Read: Wrestler Sakshi Malik delivers knockout punch to lockdown blues, stays positive with yoga
The sprinter has bagged many medals for the nation, changing into the present nationwide champion within the ladies’s 100 metre occasion. She says that lockdown gave her time to binge watch motion pictures and reconnect with previous mates.
“I have watched a lot of movies and called my old friends because that was also essential to keep my mind happy. Lockdown was critical for sportspersons, for each and everyone of us as the physical training was hampered. My training for Olympics was disrupted due to the lockdown because coaches also went back to their hometowns and there was no outside training. For a track athlete like me, outside training is the core part of my fitness regime. My only focus was on general exercise to keep myself fit,” says the 24-year-old sprinter.

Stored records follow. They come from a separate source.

- 1,2-Diacyl-sn-glycerol (ditetradec-7-enoyl, n-C14:1) + ATP → ADP + proton + 1,2-ditetradec-7-enoyl-sn-glycerol 3-phosphate in the cytosol. diacylglycerol kinase (n-C14:1) (EC 2.7.1.107), encoded by C802_RS05975. MetaNetX MNXR94181.
- 1,2-Diacyl-sn-glycerol (dihexadecanoyl, n-C16:0) + ATP → ADP + proton + 1,2-dihexadecanoyl-sn-glycerol 3-phosphate in the cytosol. diacylglycerol kinase (n-C16:0) (EC 2.7.1.107), encoded by C802_RS05975. MetaNetX MNXR82117.
- 1,2-Diacyl-sn-glycerol (dihexadec-9-enoyl, n-C16:1) + ATP → ADP + proton + 1,2-dihexadec-9-enoyl-sn-glycerol 3-phosphate in the cytosol. diacylglycerol kinase (n-C16:1) (EC 2.7.1.107), encoded by C802_RS05975. MetaNetX MNXR94182.
- 1,2-Diacyl-sn-glycerol (dioctadecanoyl, n-C18:0) + ATP → ADP + proton + 1,2-dioctadecanoyl-sn-glycerol 3-phosphate in the cytosol. diacylglycerol kinase (n-C18:0) (EC 2.7.1.107), encoded by C802_RS05975. MetaNetX MNXR94183.
- 1,2-Diacyl-sn-glycerol (dioctadec-11-enoyl, n-C18:1) + ATP → ADP + proton + 1,2-dioctadec-11-enoyl-sn-glycerol 3-phosphate in the cytosol. diacylglycerol kinase (n-C18:1) (EC 2.7.1.107), encoded by C802_RS05975. MetaNetX MNXR94184.
- sn-Glycero-3-phosphocholine + Water → Choline + Glycerol 3-phosphate + proton in the cytosol. Glycerophosphodiester Phosphodiesterase (Glycerophosphocholine) (EC 3.1.4.2, 3.1.4.46), encoded by C802_RS18760. Rhea 16064; KEGG R01030; MetaNetX MNXR100410.
- Glycerol 3-phosphate + Nicotinamide adenine dinucleotide ⇌ Dihydroxyacetone phosphate + proton + Nicotinamide adenine dinucleotide - reduced in the cytosol. Glycerol-3-Phosphate Dehydrogenase (NAD) (EC 1.1.1.94), encoded by C802_RS11205. MetaNetX MNXR2438.
- Dihydroxyacetone phosphate + Water → glycerone + hydrogenphosphate in the cytosol. Alkaline Phosphatase (EC 3.1.3.1), encoded by C802_RS03065 or C802_RS13470 or C802_RS10570. MetaNetX MNXR662.
- Glycerol 3-phosphate + Nicotinamide adenine dinucleotide phosphate → Dihydroxyacetone phosphate + proton + Nicotinamide adenine dinucleotide phosphate - reduced in the cytosol. glycerol-3-phosphate dehydrogenase (NADP) (EC 1.1.1.94), encoded by C802_RS11205. Rhea 11099; KEGG R00844; MetaNetX MNXR99877.
- sn-Glycero-3-phosphoethanolamine + Water → Ethanolamine + Glycerol 3-phosphate + proton in the cytosol. Glycerophosphodiester phosphodiesterase (Glycerophosphoethanolamine) (EC 3.1.4.46), encoded by C802_RS18760. MetaNetX MNXR2803.
- Glycerophosphoglycerol + Water → Glycerol 3-phosphate + Glycerol + proton in the cytosol. Glycerophosphodiester phosphodiesterase (Glycerophosphoglycerol) (EC 3.1.4.46), encoded by C802_RS18760. MetaNetX MNXR69183.
- 1,2-Dianteisoheptadecanoyl-sn-glycerol + ATP → ADP + proton + 1,2-dianteisoheptadecanoyl-sn-glycerol 3-phosphate (14-methyl-hexadecanoyl, anteiso-C17) in the cytosol. anteisoheptadecanoyl-Diacylglycerol kinase (EC 2.7.1.107), encoded by C802_RS05975. MetaNetX MNXR28711.
- 1,2-Dianteisopentadecanoyl-sn-glycerol + ATP → ADP + proton + 1,2-dianteisopentadecanoyl-sn-glycerol 3-phosphate (12-methyl-tetradecanoyl, anteiso-C15) in the cytosol. anteisopentadecanoyl-Diacylglycerol kinase (EC 2.7.1.107), encoded by C802_RS05975. MetaNetX MNXR28714.
- 1,2-Diisoheptadecanoyl-sn-glycerol + ATP → ADP + proton + 1,2-diisoheptadecanoyl-sn-glycerol 3-phosphate (15-methyl-hexadecanoyl, iso-C17) in the cytosol. isoheptadecanoyl-Diacylglycerol kinase (EC 2.7.1.107), encoded by C802_RS05975. MetaNetX MNXR28710.
- 1,2-Diisohexadecanoyl-sn-glycerol + ATP → ADP + proton + 1,2-diisohexadecanoyl-sn-glycerol 3-phosphate (14-methyl-pentadecanoyl, iso-C16) in the cytosol. isohexadecanoyl-Diacylglycerol kinase (EC 2.7.1.107), encoded by C802_RS05975. MetaNetX MNXR28715.
- 1,2-Diisopentadecanoyl-sn-glycerol + ATP → ADP + proton + 1,2-diisopentadecanoyl-sn-glycerol 3-phosphate (13-methyl-tetradecanoyl, iso-C15) in the cytosol. isopentadecanoyl-Diacylglycerol kinase (EC 2.7.1.107), encoded by C802_RS05975. MetaNetX MNXR28713.
- 1,2-Diisotetradecanoyl-sn-glycerol + ATP → ADP + proton + 1,2-diisotetradecanoyl-sn-glycerol 3-phosphate (12-methyl-tridecanoyl, iso-C14) in the cytosol. isotetradecanoyl-Diacylglycerol kinase (EC 2.7.1.107), encoded by C802_RS05975. MetaNetX MNXR28712.

Genes: C802_RS08005, C802_RS05345, C802_RS03065, C802_RS13470, C802_RS10570, C802_RS01495, C802_RS15990, C802_RS05975, C802_RS16065, C802_RS11205, C802_RS17045, C802_RS18760, C802_RS15890, C802_RS15885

Chand is the primary Indian lady to win gold medal within the 100 metres run on the World University Games in Naples. Speaking concerning the struggles she confronted whereas rising up, she says, “I have struggled a lot to reach where I am today, it was not easy. Whether it was my personal life or my training, I have faced a lot of criticism from people. I have grown up training barefoot in a very small village. But today things are different, women are excelling wherever they are going, especially in sports. Parents now prefer to send their daughters in sports.”